I was very desperate and determined to get back to my old self.

"It is gym time", I thought. "But I don't like the gym - I like to dance." It didn't matter; I was determined to lose weight. I was already on a severe diet, and the baby was only three days old. I looked in the classified section of the newspaper and God had sent me a message! There was a listing advertising "Lose your Belly - Take Belly Dance Lessons. Call Harems Unlimited." Belly Dance lessons? I didn't know what belly dance was, but I sure did want to lose my belly!  So I made the call. The woman who answered told me I could take classes or private lessons. I couldn't afford the private lessons, so I asked about the class schedule. She said she had none yet, but if I could get together five people, we could make a class. I called friends and relatives, and finally got my mother, my aunt, a friend of my mother's and a neighbor to agree to go with me.


Bettina

Amina

The teacher's name was Bettina Robbi and she lived in a flat near Chinatown. She was trying to start a center for belly dance - a dance school and a rooming house for travelling belly dancers. My family and I were her first, and, I think, her only students, and she had one tenant - a dancer named Salima. We met once a week in her empty dining room. It adjoined her living room with large sliding pocket doors. We didn't dance much in the living room because she reserved that for the "audience". Occasionally in class she would serve wine and invite her Greek boyfriends over to be the audience. We came to class in leotards and she lent us veils to use on our hips.

We did not learn how to dance with a veil, but sometimes she would paste wax the hardwood floors and she would tell us to put the veils under us and buff the floors with our butts and our bodies. We learned to slither like snakes and her boyfriends got free shows.

She also taught us step hip, how to roll our stomachs (Moroccan style), to do karsilama (Turkish and Greek style), and how to play the finger cymbals. She wanted us to practice, and told us where to go to get supplies. There was one record store in the Tenderloin that carried folk dance music. If you rang a bell, the owner (a very old man) would check you out, and if you looked OK he would let you in. I went and bought the only Middle Eastern record he had. It was very old style Turkish with lots of chifte telli and karsilama rhythms. Then I went to a Greek import store, also in the Tenderloin, and bought a set of finger cymbals from Syria. I was set!  We studied weekly with Bettina for about 6 months and then she left us. She went on the road, dancing in a succession of different places.
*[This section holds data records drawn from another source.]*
Vitamins and Cofactor Biosynthesis in an organism or community that the file does not name
Subsystem of SRR9206141.asm1 (Gibbons-Lab/2021_microbiome_course_data), a genome-scale metabolic model of an organism or community that the file does not name. It holds 5 reactions and 3 genes.
The model file names no subsystems; reactions are grouped by the subsystem or pathway that their identifiers have in BiGG, VMH, KEGG or MetaCyc.

reaction | equation | compartment | EC | gene rule | PMID
Hydroxymethylpyrimidine kinase (CTP) | 4-Amino-5-hydroxymethyl-2-methylpyrimidine + CTP → 4-Amino-2-methyl-5-phosphomethylpyrimidine + CDP + H+ | cytosol | - | k141_59_99 | -
Hydroxymethylpyrimidine kinase (UTP) | 4-Amino-5-hydroxymethyl-2-methylpyrimidine + UTP → 4-Amino-2-methyl-5-phosphomethylpyrimidine + H+ + UDP | cytosol | - | k141_59_99 | -
Hydroxymethylpyrimidine kinase (GTP) | 4-Amino-5-hydroxymethyl-2-methylpyrimidine + GTP → 4-Amino-2-methyl-5-phosphomethylpyrimidine + GDP + H+ | cytosol | - | k141_59_99 | -
5,10-methylenetetrahydrofolate reductase (FADH2) | FADH2 + H+ + 5,10-Methylenetetrahydrofolate → 5-Methyltetrahydrofolate + FAD | cytosol | 1.7.99.5 | k141_51_11 | -
Phosphopantothenate-cysteine ligase | D-4'-Phosphopantothenate + CTP + L-Cysteine → N-((R)-4-Phosphopantothenoyl)-L-cysteine + CDP + H+ + Phosphate | cytosol | 6.3.2.5 | k141_77_6 | -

(Bettina was a flamenco dancer who had gone to Spain to study more flamenco and eventually landed a job dancing in Morocco. It was there that she learned to belly dance.)

Learning this new dance style was the most exciting thing in my life. I think I obsessed. It gave me a new reason for living. I loved my family but I needed more in life.

I wanted to do something creative. Every day I looked forward to the three little ones' nap times so I could practice. I especially enjoyed practicing to a dance program on TV that featured singers like James Brown. (I could not relate to the Turkish record - it was too weird.  I also had a record that I had bought previous to my last pregnancy. It was "The African Arab" by Mohamed El Bakkar. At the time I bought it, I thought it was an African dance record - I had taken many years of African dance lessons pre-children - I remember being disappointed that it didn't have African drumming on it, so I didn't like it either.) I really liked practicing to James Brown and even Paul Revere and the Raiders was better than that Turkish stuff. On weekends we would go to North Beach and go to the clubs on upper Grant Ave. I bragged to my friends that I was learning this new type of dance. At some of the clubs they would dare me to jump up on stage and "belly dance" with the bands.

I usually would do the dare. And I usually would get 86ed.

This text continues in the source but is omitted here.